Pitted against the double-whammy of falling rupee and plunging share prices, foreign investors are estimated to have taken a hit of over Rs 2 lakh crore in 2011 on their investments in Indian stock markets.
Once a darling of overseas investors for its impressive returns, the Indian equity market turned into a money-guzzler for institutions from abroad in 2011, and the outlook does not seem bright for the new year as well.
It is not the amount of the net outflow by FIIs (foreign institutional investors) alone, which makes 2011 a bad year for Indian stock markets.
The quantum of losses suffered by FIIs were also large and the depreciation in their investment value was also much larger than that for the domestic investors, owing to a plunge in the rupee valuation against the US dollar and other foreign currencies.

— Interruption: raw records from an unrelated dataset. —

semaphorin-plexin signaling pathway involved in axon guidance (GO:1902287)
Mus musculus, miEAA, GO Annotations indirect mature

microRNAs (76):
mmu-miR-3076-5p, mmu-miR-466e-3p, mmu-miR-24-3p, mmu-miR-344e-3p, mmu-miR-106b-5p, mmu-miR-362-3p, mmu-miR-1933-3p, mmu-miR-200b-3p, mmu-miR-5101, mmu-miR-344d-3p, mmu-miR-26a-5p, mmu-miR-509-5p, mmu-miR-3967, mmu-miR-431-5p, mmu-miR-1969, mmu-miR-467g, mmu-miR-692, mmu-miR-27b-3p, mmu-miR-706, mmu-miR-3091-3p, mmu-miR-339-3p, mmu-miR-466d-3p, mmu-miR-149-5p, mmu-miR-466l-5p, mmu-miR-15a-5p,
mmu-miR-495-3p, mmu-miR-1192, mmu-miR-466m-3p, mmu-miR-5121, mmu-miR-466a-3p, mmu-miR-466i-5p, mmu-miR-466b-3p, mmu-miR-200c-3p, mmu-miR-340-5p, mmu-miR-369-3p, mmu-miR-466d-5p, mmu-miR-200a-3p, mmu-miR-327, mmu-miR-665-3p, mmu-miR-466c-3p, mmu-miR-3074-2-3p, mmu-miR-194-5p, mmu-miR-105, mmu-miR-1894-5p, mmu-miR-2861, mmu-miR-466o-3p, mmu-miR-139-3p, mmu-miR-3089-3p, mmu-miR-466p-3p, mmu-miR-374b-5p,
mmu-miR-3474, mmu-miR-466k, mmu-miR-3086-3p, mmu-miR-297b-3p, mmu-miR-93-5p, mmu-miR-429-3p, mmu-miR-410-3p, mmu-miR-677-5p, mmu-miR-3473c, mmu-miR-223-3p, mmu-miR-17-5p, mmu-miR-743b-3p, mmu-miR-880-3p, mmu-miR-20b-5p, mmu-miR-669e-5p, mmu-miR-324-3p, mmu-miR-329-3p, mmu-miR-466i-3p, mmu-miR-30e-5p, mmu-miR-124-3p, mmu-miR-106a-5p, mmu-miR-20a-5p, mmu-miR-9-5p, mmu-miR-758-3p, mmu-miR-743a-3p,
mmu-miR-1b-5p
# RPUSD4

Organism: Homo sapiens
Source: miEAA, miRTarBase mature

microRNAs (4):
hsa-miR-151a-3p, hsa-miR-30d-5p, hsa-miR-361-5p, hsa-miR-375-3p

According to market regulator Securities and Exchange Board of India (SEBI), FIIs purchased stocks worth more than Rs 6 lakh crore during 2011, but sold shares worth a higher amount - resulting into a net outflow of over Rs 2,700 crore for the year.
In comparison, Indian equities had witnessed a net FII inflow of over Rs 1.3 lakh crore in the previous year, 2010.
Also, FIIs took a hit of 36 per cent on their investments during 2011, as measured by the movement in the BSE’s Dollex inidex (which tracks the barometer index Sensex in the US dollar terms for foreign investors).
Taking into account a gross purchase of shares worth Rs 6.11 lakh crore by FIIs in 2011, the total hit for them is estimated at over Rs 2 lakh crore. They accounted for about 10 per cent of total losses of Rs 19.45 lakh crore for the entire stock market.
The capital poured in by the FIIs has often been called ’hot money’ because of its unpredictability, but these overseas entities have still been among the most important drivers of Indian stock markets.
During 2011, the FIIs were seen shifting their loyalty to the debt market and infused Rs 42,067 crore. This helped India get a net FII inflow of Rs 39,353 crore for the year, while taking into account both stocks and debt securities.
Fears of a global economic slowdown and domestic troubles with inflation, interest rates, lack of reforms and the falling rupee all collaborated to make the foreign investors cautious in 2011, the experts said.
Destimoney Securities’ Managing Director and CEO Mr Sudip Bandyopadhyay said, “Euro zone worries have pushed the Indian market into risk aversion mode and other emerging countries are performing better than India, so FIIs are staying from our market.”